WHAT NEEDS TO BE DONE: Up through the line that contains "Oxaloacetate <=> L-Aspartate.", retype the entries exactly, beginning at the very first line.

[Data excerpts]
Content starts

  Taurine <=> Sulfoacetaldehyde. Taurine + H2O + 2 Ferricytochrome c <=> Sulfoacetaldehyde + Ammonia + 2 Ferrocytochrome c + 2 H+ (R01685, EC 1.4.2.-). Catalysed by taurine dehydrogenase large subunit: AX27061_3145.
  Mercaptopyruvate <=> L-Cysteine. L-Cysteine + 2-Oxoglutarate <=> Mercaptopyruvate + Glutamate (R00896, EC 2.6.1.1). Catalysed by aspartate aminotransferase: AX27061_0623, AX27061_3029, AX27061_5246.
  Phosphoenolpyruvate <=> Pyruvate. Nucleoside triphosphate + Pyruvate <=> NDP + Phosphoenolpyruvate (R02320, EC 2.7.1.40). Catalysed by pyruvate kinase: AX27061_0885.
  Oxaloacetate <=> L-Aspartate. L-Aspartate + H2O + Oxygen <=> Oxaloacetate + Ammonia + Hydrogen peroxide (R00357, EC 1.4.3.16). Catalysed by L-aspartate oxidase: AX27061_0265.
  2-Oxoglutarate <=> Succinyl-CoA. 2-Oxoglutarate + CoA + NAD+ <=> Succinyl-CoA + CO2 + NADH + H+ (R08549, EC 1.2.1.105). Catalysed by 2-oxoglutarate dehydrogenase E1 component: AX27061_1552; dihydrolipoyl dehydrogenase: AX27061_1554, AX27061_2361, AX27061_2412, AX27061_2652, AX27061_5604; 2-oxoglutarate dehydrogenase E2 component (dihydrolipoamide succinyltransferase): AX27061_1553.
  (3S)-Citramalyl-CoA <=> Itaconyl-CoA. (3S)-Citramalyl-CoA <=> Itaconyl-CoA + H2O (R02491, EC 4.2.1.56). Catalysed by itaconyl-CoA hydratase / mesaconyl-C4 CoA hydratase: AX27061_0915.
  (3S)-Citramalyl-CoA <=> (S)-2-Methylmalate. Succinyl-CoA + (S)-2-Methylmalate <=> Succinate + (3S)-Citramalyl-CoA (R03154, EC 2.8.3.22). Catalysed by itaconate CoA-transferase: AX27061_0916.
  2-Methylpropanoyl-CoA <=> 2-Methylprop-2-enoyl-CoA. 2-Methylpropanoyl-CoA + Acceptor <=> 2-Methylprop-2-enoyl-CoA + Reduced acceptor (R02661, EC 1.3.8.1). Catalysed by butyryl-CoA dehydrogenase: AX27061_2597.
  2-Methylprop-2-enoyl-CoA <=> (S)-3-Hydroxyisobutyryl-CoA. 2-Methylprop-2-enoyl-CoA + H2O <=> (S)-3-Hydroxyisobutyryl-CoA (R04224, EC 4.2.1.17). Catalysed by enoyl-CoA hydratase: AX27061_0400; 3-hydroxyacyl-CoA dehydrogenase / enoyl-CoA hydratase / 3-hydroxybutyryl-CoA epimerase: AX27061_4355.
  (S)-Methylmalonate semialdehyde <=> Methylmalonate. (S)-Methylmalonate semialdehyde + NAD+ + H2O <=> Methylmalonate + NADH + H+ (R03869, EC 1.2.1.3). Catalysed by aldehyde dehydrogenase (NAD+): AX27061_2344.
  (S)-Methylmalonate semialdehyde <=> L-3-Aminoisobutanoate. L-Alanine + (S)-Methylmalonate semialdehyde <=> Pyruvate + L-3-Aminoisobutanoate (R04187, EC 2.6.1.18). Catalysed by beta-alanine--pyruvate transaminase: AX27061_1496, AX27061_5379.
  D-Phenylalanine <=> Phenylpyruvate. D-Phenylalanine + H2O + Quinone <=> Phenylpyruvate + Ammonia + Hydroquinone (R01374, EC 1.4.5.1). Catalysed by D-amino-acid dehydrogenase: AX27061_0572, AX27061_1966, AX27061_2163, AX27061_2604, AX27061_4046.
  D-Phenylalanine <=> Phenylpyruvate. D-Phenylalanine + 2-Oxoglutarate <=> Phenylpyruvate + D-Glutamate (R01582, EC 2.6.1.21). Catalysed by D-alanine transaminase: AX27061_5884.
  2-Phenylacetamide <=> Phenylacetic acid. 2-Phenylacetamide + H2O <=> Phenylacetic acid + Ammonia (R02540, EC 3.5.1.4). Catalysed by amidase: AX27061_0388, AX27061_1885, AX27061_3342, AX27061_3474, AX27061_4674, AX27061_5480, AX27061_5485.
  Itaconate <=> Itaconyl-CoA. ATP + Itaconate + CoA <=> ADP + Orthophosphate + Itaconyl-CoA (R02404, EC 6.2.1.5). Catalysed by succinyl-CoA synthetase alpha subunit: AX27061_1758; succinyl-CoA synthetase beta subunit: AX27061_1757.
  Itaconate <=> Itaconyl-CoA. Succinyl-CoA + Itaconate <=> Succinate + Itaconyl-CoA (R02407, EC 2.8.3.-). Catalysed by itaconate CoA-transferase: AX27061_0916.
  GDP <=> GTP. GTP + Pyruvate <=> GDP + Phosphoenolpyruvate (R00430, EC 2.7.1.40). Catalysed by pyruvate kinase: AX27061_0885.
  Xanthosine 5'-phosphate <=> Xanthosine. Xanthosine 5'-phosphate + H2O <=> Xanthosine + Orthophosphate (R02719, EC 3.1.3.5). Catalysed by 5'-nucleotidase: AX27061_5590.
  Deoxyguanosine <=> dGMP. dGMP + H2O <=> Deoxyguanosine + Orthophosphate (R01968, EC 3.1.3.5). Catalysed by 5'-nucleotidase: AX27061_5590.
  Tetrahydrofolate <=> 10-Formyltetrahydrofolate. 10-Formyltetrahydrofolate + H2O <=> Formate + Tetrahydrofolate (R00944, EC 3.5.1.10). Catalysed by formyltetrahydrofolate deformylase: AX27061_0949.
  Thiosulfate <=> Sulfite. Thiosulfate + Cyanide ion <=> Sulfite + Thiocyanate (R01931, EC 2.8.1.1). Catalysed by thiosulfate/3-mercaptopyruvate sulfurtransferase: AX27061_1702.
  AMP <=> Adenine. AMP + Diphosphate <=> Adenine + 5-Phospho-alpha-D-ribose 1-diphosphate (R00190, EC 2.4.2.7). Catalysed by adenine phosphoribosyltransferase: AX27061_5747.
  dATP <=> dADP. dATP + Pyruvate <=> dADP + Phosphoenolpyruvate (R01138, EC 2.7.1.40). Catalysed by pyruvate kinase: AX27061_0885.
  dADP <=> dAMP. ATP + dAMP <=> ADP + dADP (R01547, EC 2.7.4.3). Catalysed by adenylate kinase: AX27061_3910.
  dAMP <=> Deoxyadenosine. dAMP + H2O <=> Deoxyadenosine + Orthophosphate (R02088, EC 3.1.3.5). Catalysed by 5'-nucleotidase: AX27061_5590.
  1-(5'-Phosphoribosyl)-5-amino-4-imidazolecarboxamide <=> 5-Amino-4-imidazolecarboxyamide. 1-(5'-Phosphoribosyl)-5-amino-4-imidazolecarboxamide + Diphosphate <=> 5-Amino-4-imidazolecarboxyamide + 5-Phospho-alpha-D-ribose 1-diphosphate (R04378, EC 2.4.2.7). Catalysed by adenine phosphoribosyltransferase: AX27061_5747.
  3-Methyl-2-oxobutanoic acid <=> [Dihydrolipoyllysine-residue (2-methylpropanoyl)transferase] S-(2-methylpropanoyl)dihydrolipoyllysine. 3-Methyl-2-oxobutanoic acid + Enzyme N6-(lipoyl)lysine <=> [Dihydrolipoyllysine-residue (2-methylpropanoyl)transferase] S-(2-methylpropanoyl)dihydrolipoyllysine + CO2 (R01701, EC 1.2.4.4). Catalysed by 2-oxoisovalerate dehydrogenase E1 component subunit alpha: AX27061_2358; 2-oxoisovalerate dehydrogenase E1 component subunit beta: AX27061_2359.
  2-Oxobutanoate <=> 2-(alpha-Hydroxypropyl)thiamine diphosphate. 2-Oxobutanoate + Thiamin diphosphate <=> 2-(alpha-Hydroxypropyl)thiamine diphosphate + CO2 (R10996, EC 1.2.4.4). Catalysed by 2-oxoisovalerate dehydrogenase E1 component subunit alpha: AX27061_2358; 2-oxoisovalerate dehydrogenase E1 component subunit beta: AX27061_2359.
  2-(alpha-Hydroxypropyl)thiamine diphosphate <=> Enzyme N6-(S-propyldihydrolipoyl)lysine. 2-(alpha-Hydroxypropyl)thiamine diphosphate + Enzyme N6-(lipoyl)lysine <=> Enzyme N6-(S-propyldihydrolipoyl)lysine + Thiamin diphosphate (R10997, EC 1.2.4.4). Catalysed by 2-oxoisovalerate dehydrogenase E1 component subunit alpha: AX27061_2358; 2-oxoisovalerate dehydrogenase E1 component subunit beta: AX27061_2359.
  (S)-3-Methyl-2-oxopentanoic acid <=> [Dihydrolipoyllysine-residue (2-methylpropanoyl)transferase] S-(2-methylbutanoyl)dihydrolipoyllysine. (S)-3-Methyl-2-oxopentanoic acid + Enzyme N6-(lipoyl)lysine <=> [Dihydrolipoyllysine-residue (2-methylpropanoyl)transferase] S-(2-methylbutanoyl)dihydrolipoyllysine + CO2 (R04225, EC 1.2.4.4). Catalysed by 2-oxoisovalerate dehydrogenase E1 component subunit alpha: AX27061_2358; 2-oxoisovalerate dehydrogenase E1 component subunit beta: AX27061_2359.
  D-Fructose 1-phosphate <=> Glycerone phosphate. D-Fructose 1-phosphate <=> Glycerone phosphate + D-Glyceraldehyde (R02568, EC 4.1.2.13). Catalysed by fructose-bisphosphate aldolase, class II: AX27061_4874.
  D-Mannose <=> D-Mannose 6-phosphate. Protein N(pi)-phospho-L-histidine + D-Mannose <=> Protein histidine + D-Mannose 6-phosphate (R02630, EC 2.7.1.191). Catalysed by mannose PTS system EIIA component: AX27061_2079.
  CMP <=> Cytidine. CMP + H2O <=> Cytidine + Orthophosphate (R00511, EC 3.1.3.5). Catalysed by 5'-nucleotidase: AX27061_5590.
  Uracil <=> Cytosine. Cytosine + H2O <=> Uracil + Ammonia (R00974, EC 3.5.4.1). Catalysed by cytosine/creatinine deaminase: AX27061_0047.
  D-Lysine <=> 6-Amino-2-oxohexanoate. D-Lysine + 2-Oxo acid <=> 6-Amino-2-oxohexanoate + D-Amino acid (R02851, EC 2.6.1.21). Catalysed by D-alanine transaminase: AX27061_5884.
  D-Serine <=> Pyruvate. D-Serine <=> Pyruvate + Ammonia (R00221, EC 4.3.1.18). Catalysed by D-serine dehydratase: AX27061_1254.
  L-Serine <=> Dehydroalanine. L-Serine <=> Dehydroalanine + H2O (R00590, EC 4.3.1.17). Catalysed by L-serine dehydratase: AX27061_1699.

Content ends

RESULT:
  Taurine <=> Sulfoacetaldehyde. Taurine + H2O + 2 Ferricytochrome c <=> Sulfoacetaldehyde + Ammonia + 2 Ferrocytochrome c + 2 H+ (R01685, EC 1.4.2.-). Catalysed by taurine dehydrogenase large subunit: AX27061_3145.
  Mercaptopyruvate <=> L-Cysteine. L-Cysteine + 2-Oxoglutarate <=> Mercaptopyruvate + Glutamate (R00896, EC 2.6.1.1). Catalysed by aspartate aminotransferase: AX27061_0623, AX27061_3029, AX27061_5246.
  Phosphoenolpyruvate <=> Pyruvate. Nucleoside triphosphate + Pyruvate <=> NDP + Phosphoenolpyruvate (R02320, EC 2.7.1.40). Catalysed by pyruvate kinase: AX27061_0885.
  Oxaloacetate <=> L-Aspartate. L-Aspartate + H2O + Oxygen <=> Oxaloacetate + Ammonia + Hydrogen peroxide (R00357, EC 1.4.3.16). Catalysed by L-aspartate oxidase: AX27061_0265.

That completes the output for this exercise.